Assignment:
Go over the entries and report the lines where the word "Column" occurs.

Source material:
=== Begin Enclosure ===

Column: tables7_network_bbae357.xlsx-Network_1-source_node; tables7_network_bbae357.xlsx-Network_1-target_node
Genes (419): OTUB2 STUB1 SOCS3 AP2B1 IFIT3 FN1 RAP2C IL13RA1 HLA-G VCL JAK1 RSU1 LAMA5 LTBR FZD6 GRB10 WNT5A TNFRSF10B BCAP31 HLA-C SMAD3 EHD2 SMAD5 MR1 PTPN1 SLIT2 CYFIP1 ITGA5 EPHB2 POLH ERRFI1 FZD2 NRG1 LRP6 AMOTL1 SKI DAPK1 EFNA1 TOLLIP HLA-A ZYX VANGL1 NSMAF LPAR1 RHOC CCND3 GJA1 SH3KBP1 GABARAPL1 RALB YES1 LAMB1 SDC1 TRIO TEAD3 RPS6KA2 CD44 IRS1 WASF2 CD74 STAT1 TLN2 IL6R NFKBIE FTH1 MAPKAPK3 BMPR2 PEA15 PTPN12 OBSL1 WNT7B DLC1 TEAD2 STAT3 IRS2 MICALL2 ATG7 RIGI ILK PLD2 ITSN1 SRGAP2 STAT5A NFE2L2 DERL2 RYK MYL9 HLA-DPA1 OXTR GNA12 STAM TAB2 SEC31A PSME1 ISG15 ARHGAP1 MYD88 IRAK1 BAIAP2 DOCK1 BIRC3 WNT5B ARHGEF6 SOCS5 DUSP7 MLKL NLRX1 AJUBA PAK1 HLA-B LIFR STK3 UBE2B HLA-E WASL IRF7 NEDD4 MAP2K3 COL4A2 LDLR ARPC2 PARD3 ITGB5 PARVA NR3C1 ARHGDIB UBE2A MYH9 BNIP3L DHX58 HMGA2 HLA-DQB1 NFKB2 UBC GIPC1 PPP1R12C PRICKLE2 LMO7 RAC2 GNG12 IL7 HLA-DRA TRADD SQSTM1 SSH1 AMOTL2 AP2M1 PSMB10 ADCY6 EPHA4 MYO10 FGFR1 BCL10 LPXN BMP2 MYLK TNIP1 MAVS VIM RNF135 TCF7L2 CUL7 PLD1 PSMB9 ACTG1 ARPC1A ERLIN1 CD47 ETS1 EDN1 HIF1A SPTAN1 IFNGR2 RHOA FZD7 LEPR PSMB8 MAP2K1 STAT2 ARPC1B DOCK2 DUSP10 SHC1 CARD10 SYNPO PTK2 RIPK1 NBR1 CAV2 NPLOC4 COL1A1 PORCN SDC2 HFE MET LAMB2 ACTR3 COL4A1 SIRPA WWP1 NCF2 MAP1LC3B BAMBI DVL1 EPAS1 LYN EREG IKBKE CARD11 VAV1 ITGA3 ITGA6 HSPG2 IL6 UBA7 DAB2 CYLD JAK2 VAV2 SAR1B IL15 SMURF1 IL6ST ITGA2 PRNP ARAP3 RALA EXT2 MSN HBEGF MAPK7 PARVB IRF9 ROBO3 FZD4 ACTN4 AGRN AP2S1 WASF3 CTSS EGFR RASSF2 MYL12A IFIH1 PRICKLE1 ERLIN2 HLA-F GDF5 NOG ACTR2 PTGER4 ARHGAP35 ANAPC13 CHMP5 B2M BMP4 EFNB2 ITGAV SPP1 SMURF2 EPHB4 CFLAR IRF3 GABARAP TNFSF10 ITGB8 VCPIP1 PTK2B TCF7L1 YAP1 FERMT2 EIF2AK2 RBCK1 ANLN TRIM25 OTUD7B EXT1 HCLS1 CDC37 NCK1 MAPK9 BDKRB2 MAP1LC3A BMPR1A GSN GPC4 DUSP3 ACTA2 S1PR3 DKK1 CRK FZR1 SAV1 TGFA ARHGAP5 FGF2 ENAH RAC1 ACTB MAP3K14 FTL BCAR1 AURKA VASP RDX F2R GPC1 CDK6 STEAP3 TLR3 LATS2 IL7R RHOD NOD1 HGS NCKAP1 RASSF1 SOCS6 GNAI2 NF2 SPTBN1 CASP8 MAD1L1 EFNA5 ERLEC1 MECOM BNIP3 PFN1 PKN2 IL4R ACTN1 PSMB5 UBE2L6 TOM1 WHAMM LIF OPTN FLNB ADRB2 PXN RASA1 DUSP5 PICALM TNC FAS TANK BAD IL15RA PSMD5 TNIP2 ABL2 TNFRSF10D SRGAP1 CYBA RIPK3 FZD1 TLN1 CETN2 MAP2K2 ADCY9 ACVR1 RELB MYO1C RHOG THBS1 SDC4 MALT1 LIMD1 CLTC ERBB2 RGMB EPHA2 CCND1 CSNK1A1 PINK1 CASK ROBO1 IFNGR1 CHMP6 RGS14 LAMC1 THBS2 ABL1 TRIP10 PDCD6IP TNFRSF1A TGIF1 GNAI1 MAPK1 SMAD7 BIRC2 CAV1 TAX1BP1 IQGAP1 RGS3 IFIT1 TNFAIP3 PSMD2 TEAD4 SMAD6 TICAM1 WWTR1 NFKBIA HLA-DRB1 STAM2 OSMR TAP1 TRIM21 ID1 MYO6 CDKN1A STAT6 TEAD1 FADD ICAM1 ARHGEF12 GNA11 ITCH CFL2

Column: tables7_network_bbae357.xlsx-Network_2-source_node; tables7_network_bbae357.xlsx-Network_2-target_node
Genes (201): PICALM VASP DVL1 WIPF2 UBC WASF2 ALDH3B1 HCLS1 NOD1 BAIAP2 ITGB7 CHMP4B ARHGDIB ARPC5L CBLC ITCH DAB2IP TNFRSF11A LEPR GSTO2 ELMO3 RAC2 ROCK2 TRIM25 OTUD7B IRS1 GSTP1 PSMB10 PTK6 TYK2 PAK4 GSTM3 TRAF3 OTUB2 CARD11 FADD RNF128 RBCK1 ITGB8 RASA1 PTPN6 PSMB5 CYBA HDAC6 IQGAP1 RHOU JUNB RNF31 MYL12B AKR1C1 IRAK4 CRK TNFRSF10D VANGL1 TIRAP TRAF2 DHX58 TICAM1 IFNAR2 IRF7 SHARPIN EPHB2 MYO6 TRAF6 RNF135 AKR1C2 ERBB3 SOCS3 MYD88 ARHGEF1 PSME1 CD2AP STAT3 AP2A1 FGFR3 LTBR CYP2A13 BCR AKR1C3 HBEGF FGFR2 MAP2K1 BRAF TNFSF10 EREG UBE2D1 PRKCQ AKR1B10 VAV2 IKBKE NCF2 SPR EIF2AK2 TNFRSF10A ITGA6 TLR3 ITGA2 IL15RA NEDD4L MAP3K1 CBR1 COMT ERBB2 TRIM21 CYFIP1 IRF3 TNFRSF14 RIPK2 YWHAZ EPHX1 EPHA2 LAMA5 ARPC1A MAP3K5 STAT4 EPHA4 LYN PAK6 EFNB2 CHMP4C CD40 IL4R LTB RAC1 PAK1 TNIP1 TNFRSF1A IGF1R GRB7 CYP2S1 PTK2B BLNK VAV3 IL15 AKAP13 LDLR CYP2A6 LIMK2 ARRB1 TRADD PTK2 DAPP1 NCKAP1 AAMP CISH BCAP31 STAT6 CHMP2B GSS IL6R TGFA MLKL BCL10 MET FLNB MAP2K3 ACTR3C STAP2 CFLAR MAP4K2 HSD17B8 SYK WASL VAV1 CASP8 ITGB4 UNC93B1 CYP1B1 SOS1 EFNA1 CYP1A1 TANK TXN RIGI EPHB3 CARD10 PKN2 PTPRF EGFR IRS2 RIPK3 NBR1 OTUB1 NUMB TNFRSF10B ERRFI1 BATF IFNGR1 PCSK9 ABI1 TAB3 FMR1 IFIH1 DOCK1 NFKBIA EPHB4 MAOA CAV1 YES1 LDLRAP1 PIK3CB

=== End Enclosure ===
=== Begin Enclosure ===

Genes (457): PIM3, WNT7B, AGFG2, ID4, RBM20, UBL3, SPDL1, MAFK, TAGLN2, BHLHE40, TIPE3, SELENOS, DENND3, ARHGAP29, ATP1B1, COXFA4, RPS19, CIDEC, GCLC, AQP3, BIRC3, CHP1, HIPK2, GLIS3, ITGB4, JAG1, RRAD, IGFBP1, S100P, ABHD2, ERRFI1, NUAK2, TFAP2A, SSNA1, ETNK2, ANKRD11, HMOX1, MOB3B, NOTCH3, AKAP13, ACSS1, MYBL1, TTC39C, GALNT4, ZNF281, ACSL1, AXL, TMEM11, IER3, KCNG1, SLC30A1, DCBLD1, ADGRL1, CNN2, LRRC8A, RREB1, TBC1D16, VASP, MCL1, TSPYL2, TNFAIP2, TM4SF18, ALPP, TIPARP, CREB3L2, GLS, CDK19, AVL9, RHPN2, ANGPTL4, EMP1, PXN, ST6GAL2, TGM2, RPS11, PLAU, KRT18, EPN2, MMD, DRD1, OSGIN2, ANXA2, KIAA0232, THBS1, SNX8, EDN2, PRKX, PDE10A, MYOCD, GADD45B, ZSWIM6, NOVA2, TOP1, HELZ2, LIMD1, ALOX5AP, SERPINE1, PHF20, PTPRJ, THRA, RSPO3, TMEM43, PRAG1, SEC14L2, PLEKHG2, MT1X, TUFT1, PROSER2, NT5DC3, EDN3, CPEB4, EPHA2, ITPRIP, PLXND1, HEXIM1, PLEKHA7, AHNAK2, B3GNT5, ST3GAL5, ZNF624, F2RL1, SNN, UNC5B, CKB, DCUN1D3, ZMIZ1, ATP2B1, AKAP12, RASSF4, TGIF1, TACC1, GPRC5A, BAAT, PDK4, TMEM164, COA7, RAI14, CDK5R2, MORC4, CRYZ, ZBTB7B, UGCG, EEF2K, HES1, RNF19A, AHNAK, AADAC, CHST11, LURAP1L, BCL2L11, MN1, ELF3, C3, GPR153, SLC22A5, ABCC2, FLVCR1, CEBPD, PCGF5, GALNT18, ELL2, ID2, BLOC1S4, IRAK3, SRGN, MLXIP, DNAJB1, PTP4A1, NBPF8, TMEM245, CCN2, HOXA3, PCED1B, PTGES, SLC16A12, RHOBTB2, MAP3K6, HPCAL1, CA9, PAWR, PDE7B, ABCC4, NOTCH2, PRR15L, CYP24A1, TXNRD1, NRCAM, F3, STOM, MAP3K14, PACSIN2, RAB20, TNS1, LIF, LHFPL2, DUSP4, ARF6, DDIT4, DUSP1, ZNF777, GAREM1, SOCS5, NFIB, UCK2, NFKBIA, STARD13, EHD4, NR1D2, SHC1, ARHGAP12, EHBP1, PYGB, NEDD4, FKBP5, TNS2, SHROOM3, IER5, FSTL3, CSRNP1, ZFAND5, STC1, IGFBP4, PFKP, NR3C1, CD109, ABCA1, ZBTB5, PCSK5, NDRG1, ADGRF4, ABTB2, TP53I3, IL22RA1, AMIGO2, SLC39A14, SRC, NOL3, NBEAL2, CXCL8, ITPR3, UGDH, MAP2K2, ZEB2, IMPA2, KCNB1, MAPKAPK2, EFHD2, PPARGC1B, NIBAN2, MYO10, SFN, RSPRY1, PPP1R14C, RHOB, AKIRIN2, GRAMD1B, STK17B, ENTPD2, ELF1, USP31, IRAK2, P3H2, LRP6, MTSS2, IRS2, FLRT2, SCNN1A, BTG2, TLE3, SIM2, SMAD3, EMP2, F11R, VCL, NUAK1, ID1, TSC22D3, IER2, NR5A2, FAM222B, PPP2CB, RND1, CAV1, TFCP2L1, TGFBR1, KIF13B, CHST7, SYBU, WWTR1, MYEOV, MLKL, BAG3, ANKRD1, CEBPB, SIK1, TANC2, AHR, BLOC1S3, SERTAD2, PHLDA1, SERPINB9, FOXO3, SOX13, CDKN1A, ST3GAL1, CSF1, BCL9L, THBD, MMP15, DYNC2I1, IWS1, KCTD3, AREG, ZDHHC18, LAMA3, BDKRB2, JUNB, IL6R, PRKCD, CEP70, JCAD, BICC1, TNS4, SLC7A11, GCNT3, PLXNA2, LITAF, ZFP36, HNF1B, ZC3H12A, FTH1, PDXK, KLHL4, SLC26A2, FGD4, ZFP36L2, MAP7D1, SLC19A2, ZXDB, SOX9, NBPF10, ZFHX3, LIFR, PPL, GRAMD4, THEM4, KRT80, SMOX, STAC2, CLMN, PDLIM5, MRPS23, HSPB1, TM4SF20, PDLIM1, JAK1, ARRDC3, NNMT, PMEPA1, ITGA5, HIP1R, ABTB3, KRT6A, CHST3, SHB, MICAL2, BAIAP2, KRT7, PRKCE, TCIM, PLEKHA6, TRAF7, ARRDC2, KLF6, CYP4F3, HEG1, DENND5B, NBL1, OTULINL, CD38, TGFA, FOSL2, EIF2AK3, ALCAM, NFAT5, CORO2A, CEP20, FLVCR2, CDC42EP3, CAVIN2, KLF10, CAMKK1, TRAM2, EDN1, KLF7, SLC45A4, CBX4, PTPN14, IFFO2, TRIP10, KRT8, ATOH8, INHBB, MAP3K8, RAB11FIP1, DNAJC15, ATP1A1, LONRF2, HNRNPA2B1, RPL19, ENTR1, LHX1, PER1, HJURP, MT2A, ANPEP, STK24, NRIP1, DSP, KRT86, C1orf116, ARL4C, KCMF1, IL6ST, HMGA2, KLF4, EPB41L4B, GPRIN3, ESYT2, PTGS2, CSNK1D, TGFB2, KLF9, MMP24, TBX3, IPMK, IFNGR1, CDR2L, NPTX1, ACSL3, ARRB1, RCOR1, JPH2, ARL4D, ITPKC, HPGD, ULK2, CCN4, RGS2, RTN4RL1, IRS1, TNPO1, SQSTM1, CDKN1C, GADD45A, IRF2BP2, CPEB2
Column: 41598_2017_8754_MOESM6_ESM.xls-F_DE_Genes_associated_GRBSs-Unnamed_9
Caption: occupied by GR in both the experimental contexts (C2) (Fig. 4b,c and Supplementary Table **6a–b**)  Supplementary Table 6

=== End Enclosure ===

Solution to the exercise:
Column: tables7_network_bbae357.xlsx-Network_1-source_node; tables7_network_bbae357.xlsx-Network_1-target_node
Column: tables7_network_bbae357.xlsx-Network_2-source_node; tables7_network_bbae357.xlsx-Network_2-target_node
Column: 41598_2017_8754_MOESM6_ESM.xls-F_DE_Genes_associated_GRBSs-Unnamed_9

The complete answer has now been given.